• [Records to use]

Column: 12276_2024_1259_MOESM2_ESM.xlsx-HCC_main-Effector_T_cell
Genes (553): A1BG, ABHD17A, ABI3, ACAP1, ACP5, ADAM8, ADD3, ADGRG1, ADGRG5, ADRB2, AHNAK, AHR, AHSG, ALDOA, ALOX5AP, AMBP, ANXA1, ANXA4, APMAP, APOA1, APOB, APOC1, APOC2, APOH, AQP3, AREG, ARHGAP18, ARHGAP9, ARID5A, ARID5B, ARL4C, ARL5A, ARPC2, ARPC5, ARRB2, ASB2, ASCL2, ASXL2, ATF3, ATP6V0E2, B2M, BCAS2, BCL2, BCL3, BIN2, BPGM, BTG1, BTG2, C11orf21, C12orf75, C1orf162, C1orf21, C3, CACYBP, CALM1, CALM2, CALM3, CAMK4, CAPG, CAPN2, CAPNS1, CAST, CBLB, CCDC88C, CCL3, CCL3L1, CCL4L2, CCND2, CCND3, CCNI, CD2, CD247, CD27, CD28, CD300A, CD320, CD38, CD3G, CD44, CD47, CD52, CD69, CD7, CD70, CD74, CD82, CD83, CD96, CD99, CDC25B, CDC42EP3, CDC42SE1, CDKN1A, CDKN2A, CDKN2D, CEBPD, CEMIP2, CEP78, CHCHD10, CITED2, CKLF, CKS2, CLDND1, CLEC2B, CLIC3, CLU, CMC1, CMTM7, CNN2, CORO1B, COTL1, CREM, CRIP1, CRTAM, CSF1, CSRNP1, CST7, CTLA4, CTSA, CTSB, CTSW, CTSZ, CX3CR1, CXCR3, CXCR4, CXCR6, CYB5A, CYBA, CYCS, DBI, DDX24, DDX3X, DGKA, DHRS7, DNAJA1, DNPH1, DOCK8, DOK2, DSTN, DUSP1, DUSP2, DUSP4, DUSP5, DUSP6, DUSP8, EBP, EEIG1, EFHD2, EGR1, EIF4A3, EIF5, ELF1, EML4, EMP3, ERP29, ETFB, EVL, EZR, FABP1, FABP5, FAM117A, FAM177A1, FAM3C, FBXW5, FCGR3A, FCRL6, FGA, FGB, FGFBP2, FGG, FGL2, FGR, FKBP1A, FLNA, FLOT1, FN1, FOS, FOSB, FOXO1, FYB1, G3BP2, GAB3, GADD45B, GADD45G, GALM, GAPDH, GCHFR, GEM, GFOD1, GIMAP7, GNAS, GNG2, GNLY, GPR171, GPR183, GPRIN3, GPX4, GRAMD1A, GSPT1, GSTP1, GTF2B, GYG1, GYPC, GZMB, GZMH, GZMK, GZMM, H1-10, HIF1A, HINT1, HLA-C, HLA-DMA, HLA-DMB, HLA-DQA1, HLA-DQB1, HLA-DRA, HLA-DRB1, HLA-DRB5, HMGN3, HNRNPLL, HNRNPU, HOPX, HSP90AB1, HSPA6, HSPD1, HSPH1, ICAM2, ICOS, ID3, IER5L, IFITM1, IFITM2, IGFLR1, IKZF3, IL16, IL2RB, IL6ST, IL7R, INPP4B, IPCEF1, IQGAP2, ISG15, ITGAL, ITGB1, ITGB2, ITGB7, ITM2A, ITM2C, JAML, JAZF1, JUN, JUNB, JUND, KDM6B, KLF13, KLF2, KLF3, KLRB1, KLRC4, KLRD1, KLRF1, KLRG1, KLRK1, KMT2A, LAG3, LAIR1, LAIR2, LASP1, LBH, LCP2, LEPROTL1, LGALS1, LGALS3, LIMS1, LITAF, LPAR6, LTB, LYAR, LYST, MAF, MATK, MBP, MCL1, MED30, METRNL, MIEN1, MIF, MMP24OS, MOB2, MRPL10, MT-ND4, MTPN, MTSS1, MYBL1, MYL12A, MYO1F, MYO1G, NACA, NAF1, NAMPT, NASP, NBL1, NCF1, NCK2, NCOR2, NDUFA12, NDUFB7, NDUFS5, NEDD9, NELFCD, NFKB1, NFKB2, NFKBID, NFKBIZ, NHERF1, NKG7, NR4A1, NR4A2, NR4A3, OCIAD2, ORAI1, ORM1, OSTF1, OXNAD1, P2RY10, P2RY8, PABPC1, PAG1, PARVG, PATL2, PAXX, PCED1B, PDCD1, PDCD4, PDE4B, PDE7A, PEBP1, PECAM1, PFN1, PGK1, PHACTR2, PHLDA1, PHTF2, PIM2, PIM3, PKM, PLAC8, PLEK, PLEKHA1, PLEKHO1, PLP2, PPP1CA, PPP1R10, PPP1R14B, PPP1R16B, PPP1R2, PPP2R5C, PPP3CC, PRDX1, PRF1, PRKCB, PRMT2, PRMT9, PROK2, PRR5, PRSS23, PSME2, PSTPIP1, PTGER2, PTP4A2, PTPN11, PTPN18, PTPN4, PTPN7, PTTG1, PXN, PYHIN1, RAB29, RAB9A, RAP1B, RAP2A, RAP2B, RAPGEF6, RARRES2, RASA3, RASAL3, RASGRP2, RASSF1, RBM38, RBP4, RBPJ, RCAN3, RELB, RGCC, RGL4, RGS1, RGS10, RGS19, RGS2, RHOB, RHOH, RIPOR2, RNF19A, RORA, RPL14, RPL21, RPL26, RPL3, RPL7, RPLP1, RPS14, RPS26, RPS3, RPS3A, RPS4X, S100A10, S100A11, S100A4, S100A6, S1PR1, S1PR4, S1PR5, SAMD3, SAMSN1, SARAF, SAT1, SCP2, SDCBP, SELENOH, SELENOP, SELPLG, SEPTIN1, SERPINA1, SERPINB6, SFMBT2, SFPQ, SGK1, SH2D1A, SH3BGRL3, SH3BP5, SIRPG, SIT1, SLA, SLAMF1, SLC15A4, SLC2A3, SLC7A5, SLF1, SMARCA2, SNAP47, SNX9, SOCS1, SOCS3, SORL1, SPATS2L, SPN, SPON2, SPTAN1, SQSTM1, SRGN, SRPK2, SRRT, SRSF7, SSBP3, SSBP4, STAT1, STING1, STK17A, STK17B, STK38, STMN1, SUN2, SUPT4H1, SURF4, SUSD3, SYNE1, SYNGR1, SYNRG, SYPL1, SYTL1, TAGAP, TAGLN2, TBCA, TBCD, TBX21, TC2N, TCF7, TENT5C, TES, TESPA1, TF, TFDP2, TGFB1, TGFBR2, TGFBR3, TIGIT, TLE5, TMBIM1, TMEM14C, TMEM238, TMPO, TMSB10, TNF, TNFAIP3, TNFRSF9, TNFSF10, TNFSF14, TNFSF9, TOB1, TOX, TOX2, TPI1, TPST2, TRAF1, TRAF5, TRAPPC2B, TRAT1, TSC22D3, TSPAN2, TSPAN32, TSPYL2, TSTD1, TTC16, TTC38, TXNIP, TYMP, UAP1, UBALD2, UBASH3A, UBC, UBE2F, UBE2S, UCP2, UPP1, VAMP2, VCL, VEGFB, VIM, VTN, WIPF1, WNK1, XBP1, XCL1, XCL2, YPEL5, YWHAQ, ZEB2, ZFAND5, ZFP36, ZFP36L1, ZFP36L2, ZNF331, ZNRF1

...

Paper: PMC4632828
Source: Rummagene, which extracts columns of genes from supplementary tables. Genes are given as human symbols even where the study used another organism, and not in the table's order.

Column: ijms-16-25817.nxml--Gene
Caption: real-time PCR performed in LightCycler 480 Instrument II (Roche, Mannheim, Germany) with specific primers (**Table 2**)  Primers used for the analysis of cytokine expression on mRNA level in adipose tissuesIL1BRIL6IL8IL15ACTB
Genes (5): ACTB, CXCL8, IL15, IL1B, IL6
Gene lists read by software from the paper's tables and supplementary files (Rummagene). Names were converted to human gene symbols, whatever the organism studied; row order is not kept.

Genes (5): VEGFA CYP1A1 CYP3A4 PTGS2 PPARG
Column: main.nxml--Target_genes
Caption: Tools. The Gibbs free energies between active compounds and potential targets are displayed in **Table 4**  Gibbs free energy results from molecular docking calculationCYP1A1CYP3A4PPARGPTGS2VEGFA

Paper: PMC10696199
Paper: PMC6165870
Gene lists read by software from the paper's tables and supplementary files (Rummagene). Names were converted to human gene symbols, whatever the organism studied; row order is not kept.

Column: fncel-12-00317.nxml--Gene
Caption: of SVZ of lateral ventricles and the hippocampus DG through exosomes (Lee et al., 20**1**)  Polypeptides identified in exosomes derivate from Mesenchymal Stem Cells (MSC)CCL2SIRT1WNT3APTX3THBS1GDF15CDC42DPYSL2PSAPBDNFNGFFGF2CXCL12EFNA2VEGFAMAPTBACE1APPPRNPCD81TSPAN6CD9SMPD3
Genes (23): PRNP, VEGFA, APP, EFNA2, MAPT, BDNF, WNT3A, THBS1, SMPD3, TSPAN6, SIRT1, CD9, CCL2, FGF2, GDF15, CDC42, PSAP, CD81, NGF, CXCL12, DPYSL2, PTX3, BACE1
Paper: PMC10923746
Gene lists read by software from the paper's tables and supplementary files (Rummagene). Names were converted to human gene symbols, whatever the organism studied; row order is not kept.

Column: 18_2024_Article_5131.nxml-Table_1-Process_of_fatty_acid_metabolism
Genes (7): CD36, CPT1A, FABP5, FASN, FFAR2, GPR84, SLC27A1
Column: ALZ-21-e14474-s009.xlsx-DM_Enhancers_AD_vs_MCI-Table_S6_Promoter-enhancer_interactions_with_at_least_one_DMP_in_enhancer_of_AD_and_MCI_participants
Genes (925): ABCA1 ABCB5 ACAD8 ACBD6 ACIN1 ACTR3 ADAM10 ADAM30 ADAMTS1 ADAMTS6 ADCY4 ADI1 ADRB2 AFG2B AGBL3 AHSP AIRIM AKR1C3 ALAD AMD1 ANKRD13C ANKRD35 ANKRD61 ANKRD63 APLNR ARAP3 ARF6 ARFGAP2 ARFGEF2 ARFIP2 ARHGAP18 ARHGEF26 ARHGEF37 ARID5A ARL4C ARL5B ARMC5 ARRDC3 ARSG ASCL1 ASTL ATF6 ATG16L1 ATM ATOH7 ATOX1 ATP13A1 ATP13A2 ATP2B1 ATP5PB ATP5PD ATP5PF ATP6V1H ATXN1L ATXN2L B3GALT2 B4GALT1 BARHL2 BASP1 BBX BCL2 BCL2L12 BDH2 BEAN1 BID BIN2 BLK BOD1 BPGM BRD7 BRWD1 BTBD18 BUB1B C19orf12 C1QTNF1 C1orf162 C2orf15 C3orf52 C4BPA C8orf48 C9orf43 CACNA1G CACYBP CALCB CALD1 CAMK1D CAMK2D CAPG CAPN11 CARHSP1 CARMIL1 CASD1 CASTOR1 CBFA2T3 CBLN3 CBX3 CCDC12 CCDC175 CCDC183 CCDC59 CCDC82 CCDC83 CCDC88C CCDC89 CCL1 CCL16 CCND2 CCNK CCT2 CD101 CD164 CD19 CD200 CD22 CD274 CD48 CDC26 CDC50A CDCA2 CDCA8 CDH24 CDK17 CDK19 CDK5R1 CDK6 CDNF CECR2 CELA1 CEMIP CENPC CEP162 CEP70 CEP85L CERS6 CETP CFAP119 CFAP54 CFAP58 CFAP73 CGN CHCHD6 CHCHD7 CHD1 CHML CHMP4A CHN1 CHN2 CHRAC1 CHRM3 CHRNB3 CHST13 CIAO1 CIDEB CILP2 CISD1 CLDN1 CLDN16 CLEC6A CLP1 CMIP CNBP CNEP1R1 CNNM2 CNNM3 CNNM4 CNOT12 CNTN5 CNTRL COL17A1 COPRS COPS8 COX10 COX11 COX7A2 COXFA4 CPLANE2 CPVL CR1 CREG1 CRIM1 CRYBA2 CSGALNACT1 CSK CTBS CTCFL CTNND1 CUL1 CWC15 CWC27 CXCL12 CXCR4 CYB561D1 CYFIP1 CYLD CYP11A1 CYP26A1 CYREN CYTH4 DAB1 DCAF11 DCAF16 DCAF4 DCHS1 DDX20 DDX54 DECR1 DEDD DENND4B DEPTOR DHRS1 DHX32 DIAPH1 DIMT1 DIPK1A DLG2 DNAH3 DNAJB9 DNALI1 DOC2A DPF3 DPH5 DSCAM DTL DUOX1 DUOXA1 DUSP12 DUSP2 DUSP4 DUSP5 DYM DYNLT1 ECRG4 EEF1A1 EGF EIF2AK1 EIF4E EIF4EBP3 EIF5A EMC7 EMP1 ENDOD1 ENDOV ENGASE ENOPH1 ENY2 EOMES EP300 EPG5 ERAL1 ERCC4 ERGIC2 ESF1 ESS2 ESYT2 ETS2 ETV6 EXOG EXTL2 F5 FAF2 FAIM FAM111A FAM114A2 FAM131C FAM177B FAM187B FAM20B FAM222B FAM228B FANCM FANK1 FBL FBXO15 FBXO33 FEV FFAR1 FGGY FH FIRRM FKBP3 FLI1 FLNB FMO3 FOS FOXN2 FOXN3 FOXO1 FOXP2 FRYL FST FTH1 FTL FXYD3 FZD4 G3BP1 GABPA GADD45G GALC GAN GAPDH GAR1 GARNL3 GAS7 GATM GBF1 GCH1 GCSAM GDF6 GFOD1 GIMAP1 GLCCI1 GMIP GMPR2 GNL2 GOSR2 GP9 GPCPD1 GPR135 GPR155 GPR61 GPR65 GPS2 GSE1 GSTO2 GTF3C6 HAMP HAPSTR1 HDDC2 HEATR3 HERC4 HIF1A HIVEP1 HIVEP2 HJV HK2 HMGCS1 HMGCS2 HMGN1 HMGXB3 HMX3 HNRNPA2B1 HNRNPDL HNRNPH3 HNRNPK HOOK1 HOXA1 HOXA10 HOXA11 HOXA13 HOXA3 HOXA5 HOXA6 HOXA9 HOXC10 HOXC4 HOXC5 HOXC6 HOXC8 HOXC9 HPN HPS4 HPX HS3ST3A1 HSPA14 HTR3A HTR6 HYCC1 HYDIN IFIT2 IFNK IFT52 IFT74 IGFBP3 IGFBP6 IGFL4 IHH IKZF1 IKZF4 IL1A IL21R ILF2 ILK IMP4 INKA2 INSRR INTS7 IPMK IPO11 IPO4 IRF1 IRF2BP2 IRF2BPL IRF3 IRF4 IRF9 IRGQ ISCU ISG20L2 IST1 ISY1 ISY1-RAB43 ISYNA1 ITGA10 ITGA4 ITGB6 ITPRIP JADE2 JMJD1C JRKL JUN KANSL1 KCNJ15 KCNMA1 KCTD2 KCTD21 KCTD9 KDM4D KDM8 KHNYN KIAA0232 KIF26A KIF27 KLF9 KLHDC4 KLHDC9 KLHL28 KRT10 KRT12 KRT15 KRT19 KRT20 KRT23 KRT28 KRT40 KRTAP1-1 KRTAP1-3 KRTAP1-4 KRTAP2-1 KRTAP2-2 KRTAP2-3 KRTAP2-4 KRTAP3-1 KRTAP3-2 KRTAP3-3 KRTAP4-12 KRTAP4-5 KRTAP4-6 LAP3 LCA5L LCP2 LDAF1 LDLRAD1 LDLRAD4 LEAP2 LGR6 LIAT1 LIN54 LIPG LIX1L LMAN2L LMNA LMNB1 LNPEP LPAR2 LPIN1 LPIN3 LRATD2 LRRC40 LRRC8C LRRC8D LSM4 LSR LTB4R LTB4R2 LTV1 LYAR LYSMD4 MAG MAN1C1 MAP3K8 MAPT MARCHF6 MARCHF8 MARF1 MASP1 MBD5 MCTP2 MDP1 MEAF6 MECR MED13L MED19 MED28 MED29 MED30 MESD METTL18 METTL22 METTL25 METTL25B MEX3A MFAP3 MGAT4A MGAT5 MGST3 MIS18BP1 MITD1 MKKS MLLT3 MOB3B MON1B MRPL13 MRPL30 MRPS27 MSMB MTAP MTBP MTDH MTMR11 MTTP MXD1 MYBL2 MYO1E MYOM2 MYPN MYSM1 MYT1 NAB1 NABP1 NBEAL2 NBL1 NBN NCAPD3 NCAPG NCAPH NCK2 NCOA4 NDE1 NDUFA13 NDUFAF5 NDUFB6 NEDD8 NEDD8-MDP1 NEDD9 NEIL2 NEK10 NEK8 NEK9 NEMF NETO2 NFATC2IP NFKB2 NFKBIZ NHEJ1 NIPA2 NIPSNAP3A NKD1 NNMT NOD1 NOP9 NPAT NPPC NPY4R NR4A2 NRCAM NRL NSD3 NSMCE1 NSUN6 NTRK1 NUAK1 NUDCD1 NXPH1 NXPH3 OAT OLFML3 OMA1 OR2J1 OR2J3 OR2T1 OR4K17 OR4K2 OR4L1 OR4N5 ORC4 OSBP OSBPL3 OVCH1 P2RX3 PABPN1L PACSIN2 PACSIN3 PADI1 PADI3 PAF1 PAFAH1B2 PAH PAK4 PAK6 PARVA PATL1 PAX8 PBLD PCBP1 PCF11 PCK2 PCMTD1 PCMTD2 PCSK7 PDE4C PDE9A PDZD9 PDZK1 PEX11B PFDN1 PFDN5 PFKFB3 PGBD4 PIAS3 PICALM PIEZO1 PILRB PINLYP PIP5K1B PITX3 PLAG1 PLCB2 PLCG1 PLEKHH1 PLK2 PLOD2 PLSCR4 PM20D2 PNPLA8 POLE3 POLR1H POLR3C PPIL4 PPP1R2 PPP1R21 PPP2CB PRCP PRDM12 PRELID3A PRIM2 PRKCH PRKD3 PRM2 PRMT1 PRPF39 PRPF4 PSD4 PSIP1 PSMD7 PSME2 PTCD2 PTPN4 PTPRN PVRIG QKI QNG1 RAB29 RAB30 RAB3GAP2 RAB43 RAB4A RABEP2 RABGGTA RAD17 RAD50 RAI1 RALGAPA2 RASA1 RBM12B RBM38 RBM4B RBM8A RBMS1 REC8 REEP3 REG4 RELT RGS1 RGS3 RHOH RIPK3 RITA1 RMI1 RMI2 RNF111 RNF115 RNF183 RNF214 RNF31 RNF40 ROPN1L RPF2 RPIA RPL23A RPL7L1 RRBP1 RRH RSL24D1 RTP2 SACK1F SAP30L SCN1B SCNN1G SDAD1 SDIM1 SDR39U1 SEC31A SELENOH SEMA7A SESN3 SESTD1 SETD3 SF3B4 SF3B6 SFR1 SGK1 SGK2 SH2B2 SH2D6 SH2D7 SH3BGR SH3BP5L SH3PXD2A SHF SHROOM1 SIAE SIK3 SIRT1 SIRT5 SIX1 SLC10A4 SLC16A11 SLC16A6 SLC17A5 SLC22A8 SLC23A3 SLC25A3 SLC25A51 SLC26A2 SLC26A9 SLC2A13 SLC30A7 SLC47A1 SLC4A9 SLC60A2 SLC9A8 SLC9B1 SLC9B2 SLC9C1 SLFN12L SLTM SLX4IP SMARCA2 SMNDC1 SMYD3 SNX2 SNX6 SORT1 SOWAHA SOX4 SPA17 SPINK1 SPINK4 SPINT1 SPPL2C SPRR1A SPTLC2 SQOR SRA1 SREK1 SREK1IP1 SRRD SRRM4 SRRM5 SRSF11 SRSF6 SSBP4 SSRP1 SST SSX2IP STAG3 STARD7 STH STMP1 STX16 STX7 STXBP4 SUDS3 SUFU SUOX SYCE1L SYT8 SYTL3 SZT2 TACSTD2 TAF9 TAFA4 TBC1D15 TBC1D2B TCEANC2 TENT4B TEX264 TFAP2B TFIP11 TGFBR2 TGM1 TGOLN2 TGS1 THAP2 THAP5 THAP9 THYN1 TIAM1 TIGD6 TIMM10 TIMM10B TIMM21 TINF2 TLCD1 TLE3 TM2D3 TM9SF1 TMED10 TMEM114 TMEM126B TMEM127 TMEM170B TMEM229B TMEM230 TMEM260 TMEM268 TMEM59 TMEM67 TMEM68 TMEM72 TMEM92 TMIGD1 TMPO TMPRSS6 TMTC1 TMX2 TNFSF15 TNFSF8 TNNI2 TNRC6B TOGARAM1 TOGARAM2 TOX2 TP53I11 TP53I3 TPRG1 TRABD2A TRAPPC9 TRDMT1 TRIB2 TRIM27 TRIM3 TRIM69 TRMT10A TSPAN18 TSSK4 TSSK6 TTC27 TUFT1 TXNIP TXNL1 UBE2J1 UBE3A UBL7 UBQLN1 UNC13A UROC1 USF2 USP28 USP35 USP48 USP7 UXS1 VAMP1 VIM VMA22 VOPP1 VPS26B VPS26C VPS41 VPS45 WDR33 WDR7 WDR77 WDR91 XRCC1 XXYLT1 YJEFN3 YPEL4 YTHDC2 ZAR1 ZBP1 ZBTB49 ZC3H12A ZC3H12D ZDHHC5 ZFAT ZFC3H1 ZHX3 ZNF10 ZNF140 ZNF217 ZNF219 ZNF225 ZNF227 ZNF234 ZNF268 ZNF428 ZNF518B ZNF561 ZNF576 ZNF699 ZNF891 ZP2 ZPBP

• [Exercise description]
Would you retype exactly the lines above, from the line with "Paper: PMC10923746" to the line with "Genes (7): CD36, CPT1A, FABP5, FASN, FFAR2, GPR84, SLC27A1", with both end lines kept and nothing more?

• [Final answer]
Paper: PMC10923746
Gene lists read by software from the paper's tables and supplementary files (Rummagene). Names were converted to human gene symbols, whatever the organism studied; row order is not kept.

Column: 18_2024_Article_5131.nxml-Table_1-Process_of_fatty_acid_metabolism
Genes (7): CD36, CPT1A, FABP5, FASN, FFAR2, GPR84, SLC27A1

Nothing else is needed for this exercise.